Work required:
Starting at the line containing "11. C-3 sterol keto reductase (zymosterol)" and ending at the line containing "23. Squalene synthase, EC 2.5.1.21", print every line of the material below exactly, both ends included, and stop there.
++++
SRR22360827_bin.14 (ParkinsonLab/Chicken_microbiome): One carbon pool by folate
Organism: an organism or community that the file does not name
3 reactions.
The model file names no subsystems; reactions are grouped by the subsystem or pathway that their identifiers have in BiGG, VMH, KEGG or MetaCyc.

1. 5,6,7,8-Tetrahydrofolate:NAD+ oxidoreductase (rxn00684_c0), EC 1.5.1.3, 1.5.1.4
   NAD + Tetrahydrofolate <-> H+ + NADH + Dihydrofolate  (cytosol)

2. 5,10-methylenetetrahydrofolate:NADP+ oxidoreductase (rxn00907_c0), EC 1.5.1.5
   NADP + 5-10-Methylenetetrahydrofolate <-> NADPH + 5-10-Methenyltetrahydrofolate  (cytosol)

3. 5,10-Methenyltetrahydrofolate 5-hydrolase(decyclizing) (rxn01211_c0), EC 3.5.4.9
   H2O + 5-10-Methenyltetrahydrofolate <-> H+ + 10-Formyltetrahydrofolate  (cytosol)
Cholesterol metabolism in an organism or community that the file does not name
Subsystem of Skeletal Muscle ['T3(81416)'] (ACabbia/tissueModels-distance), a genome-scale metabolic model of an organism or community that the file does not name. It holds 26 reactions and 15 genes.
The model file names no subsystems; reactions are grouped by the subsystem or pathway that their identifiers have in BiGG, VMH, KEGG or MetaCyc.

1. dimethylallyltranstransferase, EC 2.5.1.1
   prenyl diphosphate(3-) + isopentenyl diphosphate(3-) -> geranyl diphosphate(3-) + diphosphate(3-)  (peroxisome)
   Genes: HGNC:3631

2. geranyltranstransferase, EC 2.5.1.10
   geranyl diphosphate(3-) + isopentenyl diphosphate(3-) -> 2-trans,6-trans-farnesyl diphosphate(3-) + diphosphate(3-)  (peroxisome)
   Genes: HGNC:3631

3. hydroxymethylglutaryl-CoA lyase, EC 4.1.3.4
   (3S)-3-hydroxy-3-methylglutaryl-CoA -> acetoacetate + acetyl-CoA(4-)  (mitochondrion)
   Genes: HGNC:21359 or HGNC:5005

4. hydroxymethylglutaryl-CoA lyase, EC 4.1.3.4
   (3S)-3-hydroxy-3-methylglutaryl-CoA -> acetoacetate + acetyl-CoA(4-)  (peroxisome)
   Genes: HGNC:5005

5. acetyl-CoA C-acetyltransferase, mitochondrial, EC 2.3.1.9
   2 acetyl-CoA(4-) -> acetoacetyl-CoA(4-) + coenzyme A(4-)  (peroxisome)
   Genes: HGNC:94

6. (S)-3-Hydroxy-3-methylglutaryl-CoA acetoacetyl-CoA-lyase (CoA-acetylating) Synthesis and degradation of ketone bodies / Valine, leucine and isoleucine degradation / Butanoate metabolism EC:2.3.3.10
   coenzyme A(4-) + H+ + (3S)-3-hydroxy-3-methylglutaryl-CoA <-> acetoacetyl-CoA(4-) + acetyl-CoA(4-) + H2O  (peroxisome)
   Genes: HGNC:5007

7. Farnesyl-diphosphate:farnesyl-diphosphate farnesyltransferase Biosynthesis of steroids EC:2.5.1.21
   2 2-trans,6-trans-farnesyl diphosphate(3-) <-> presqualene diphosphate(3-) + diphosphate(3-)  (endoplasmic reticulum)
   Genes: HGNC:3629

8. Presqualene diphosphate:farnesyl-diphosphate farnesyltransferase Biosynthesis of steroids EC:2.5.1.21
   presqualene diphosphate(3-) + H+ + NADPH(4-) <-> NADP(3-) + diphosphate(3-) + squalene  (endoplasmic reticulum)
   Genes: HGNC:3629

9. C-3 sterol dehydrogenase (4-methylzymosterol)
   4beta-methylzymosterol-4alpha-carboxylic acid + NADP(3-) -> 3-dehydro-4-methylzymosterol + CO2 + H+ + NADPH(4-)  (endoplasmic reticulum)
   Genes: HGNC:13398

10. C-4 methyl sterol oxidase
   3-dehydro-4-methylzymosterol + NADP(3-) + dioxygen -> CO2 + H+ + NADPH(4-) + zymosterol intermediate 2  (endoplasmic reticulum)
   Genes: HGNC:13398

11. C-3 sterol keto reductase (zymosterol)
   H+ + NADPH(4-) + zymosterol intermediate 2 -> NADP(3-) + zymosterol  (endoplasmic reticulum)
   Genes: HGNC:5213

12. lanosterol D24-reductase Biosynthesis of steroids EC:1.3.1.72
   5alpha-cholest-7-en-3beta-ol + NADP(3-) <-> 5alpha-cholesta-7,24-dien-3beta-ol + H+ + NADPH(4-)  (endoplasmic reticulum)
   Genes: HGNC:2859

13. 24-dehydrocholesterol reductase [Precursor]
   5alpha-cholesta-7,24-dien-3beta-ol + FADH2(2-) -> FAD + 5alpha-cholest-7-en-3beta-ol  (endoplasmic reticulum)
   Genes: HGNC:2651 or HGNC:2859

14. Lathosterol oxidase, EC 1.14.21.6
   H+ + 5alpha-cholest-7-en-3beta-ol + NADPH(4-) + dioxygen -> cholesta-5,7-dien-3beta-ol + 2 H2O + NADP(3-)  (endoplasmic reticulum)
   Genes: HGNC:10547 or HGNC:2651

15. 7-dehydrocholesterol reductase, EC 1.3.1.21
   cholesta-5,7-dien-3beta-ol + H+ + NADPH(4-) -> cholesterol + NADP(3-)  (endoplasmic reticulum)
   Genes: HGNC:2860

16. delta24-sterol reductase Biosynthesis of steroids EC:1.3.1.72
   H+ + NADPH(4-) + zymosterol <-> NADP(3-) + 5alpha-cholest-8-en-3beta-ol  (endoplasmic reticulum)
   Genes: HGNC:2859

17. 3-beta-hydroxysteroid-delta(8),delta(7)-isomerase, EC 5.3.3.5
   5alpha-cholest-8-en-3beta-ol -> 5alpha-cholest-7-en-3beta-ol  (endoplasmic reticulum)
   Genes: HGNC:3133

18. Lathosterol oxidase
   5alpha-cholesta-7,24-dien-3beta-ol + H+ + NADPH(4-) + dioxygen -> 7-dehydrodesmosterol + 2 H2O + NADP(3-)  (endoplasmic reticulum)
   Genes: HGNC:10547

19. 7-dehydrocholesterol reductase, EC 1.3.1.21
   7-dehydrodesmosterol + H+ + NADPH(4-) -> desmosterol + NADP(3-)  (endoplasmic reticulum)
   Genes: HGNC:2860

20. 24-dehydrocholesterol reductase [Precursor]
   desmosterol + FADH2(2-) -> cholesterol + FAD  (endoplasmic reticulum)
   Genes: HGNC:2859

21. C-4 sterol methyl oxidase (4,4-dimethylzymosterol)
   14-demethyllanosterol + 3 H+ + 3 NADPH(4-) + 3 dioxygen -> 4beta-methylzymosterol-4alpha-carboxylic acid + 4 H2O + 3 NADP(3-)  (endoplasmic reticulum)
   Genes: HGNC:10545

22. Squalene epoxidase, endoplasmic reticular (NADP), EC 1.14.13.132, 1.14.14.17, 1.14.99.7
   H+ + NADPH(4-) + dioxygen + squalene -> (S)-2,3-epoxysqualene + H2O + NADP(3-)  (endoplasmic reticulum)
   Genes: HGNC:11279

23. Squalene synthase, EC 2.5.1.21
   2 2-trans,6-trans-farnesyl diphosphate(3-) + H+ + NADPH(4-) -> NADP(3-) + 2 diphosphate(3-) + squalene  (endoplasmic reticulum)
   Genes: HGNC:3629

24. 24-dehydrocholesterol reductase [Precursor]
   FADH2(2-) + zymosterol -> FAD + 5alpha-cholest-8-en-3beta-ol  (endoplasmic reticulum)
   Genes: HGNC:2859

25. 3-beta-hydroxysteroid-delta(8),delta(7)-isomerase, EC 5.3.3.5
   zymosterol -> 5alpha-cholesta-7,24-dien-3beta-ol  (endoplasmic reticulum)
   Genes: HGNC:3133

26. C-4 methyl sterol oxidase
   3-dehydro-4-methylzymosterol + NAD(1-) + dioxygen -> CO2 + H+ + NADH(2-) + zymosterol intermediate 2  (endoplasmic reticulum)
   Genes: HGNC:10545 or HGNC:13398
++++
Answer to the problem:
11. C-3 sterol keto reductase (zymosterol)
   H+ + NADPH(4-) + zymosterol intermediate 2 -> NADP(3-) + zymosterol  (endoplasmic reticulum)
   Genes: HGNC:5213

12. lanosterol D24-reductase Biosynthesis of steroids EC:1.3.1.72
   5alpha-cholest-7-en-3beta-ol + NADP(3-) <-> 5alpha-cholesta-7,24-dien-3beta-ol + H+ + NADPH(4-)  (endoplasmic reticulum)
   Genes: HGNC:2859

13. 24-dehydrocholesterol reductase [Precursor]
   5alpha-cholesta-7,24-dien-3beta-ol + FADH2(2-) -> FAD + 5alpha-cholest-7-en-3beta-ol  (endoplasmic reticulum)
   Genes: HGNC:2651 or HGNC:2859

14. Lathosterol oxidase, EC 1.14.21.6
   H+ + 5alpha-cholest-7-en-3beta-ol + NADPH(4-) + dioxygen -> cholesta-5,7-dien-3beta-ol + 2 H2O + NADP(3-)  (endoplasmic reticulum)
   Genes: HGNC:10547 or HGNC:2651

15. 7-dehydrocholesterol reductase, EC 1.3.1.21
   cholesta-5,7-dien-3beta-ol + H+ + NADPH(4-) -> cholesterol + NADP(3-)  (endoplasmic reticulum)
   Genes: HGNC:2860

16. delta24-sterol reductase Biosynthesis of steroids EC:1.3.1.72
   H+ + NADPH(4-) + zymosterol <-> NADP(3-) + 5alpha-cholest-8-en-3beta-ol  (endoplasmic reticulum)
   Genes: HGNC:2859

17. 3-beta-hydroxysteroid-delta(8),delta(7)-isomerase, EC 5.3.3.5
   5alpha-cholest-8-en-3beta-ol -> 5alpha-cholest-7-en-3beta-ol  (endoplasmic reticulum)
   Genes: HGNC:3133

18. Lathosterol oxidase
   5alpha-cholesta-7,24-dien-3beta-ol + H+ + NADPH(4-) + dioxygen -> 7-dehydrodesmosterol + 2 H2O + NADP(3-)  (endoplasmic reticulum)
   Genes: HGNC:10547

19. 7-dehydrocholesterol reductase, EC 1.3.1.21
   7-dehydrodesmosterol + H+ + NADPH(4-) -> desmosterol + NADP(3-)  (endoplasmic reticulum)
   Genes: HGNC:2860

20. 24-dehydrocholesterol reductase [Precursor]
   desmosterol + FADH2(2-) -> cholesterol + FAD  (endoplasmic reticulum)
   Genes: HGNC:2859

21. C-4 sterol methyl oxidase (4,4-dimethylzymosterol)
   14-demethyllanosterol + 3 H+ + 3 NADPH(4-) + 3 dioxygen -> 4beta-methylzymosterol-4alpha-carboxylic acid + 4 H2O + 3 NADP(3-)  (endoplasmic reticulum)
   Genes: HGNC:10545

22. Squalene epoxidase, endoplasmic reticular (NADP), EC 1.14.13.132, 1.14.14.17, 1.14.99.7
   H+ + NADPH(4-) + dioxygen + squalene -> (S)-2,3-epoxysqualene + H2O + NADP(3-)  (endoplasmic reticulum)
   Genes: HGNC:11279

23. Squalene synthase, EC 2.5.1.21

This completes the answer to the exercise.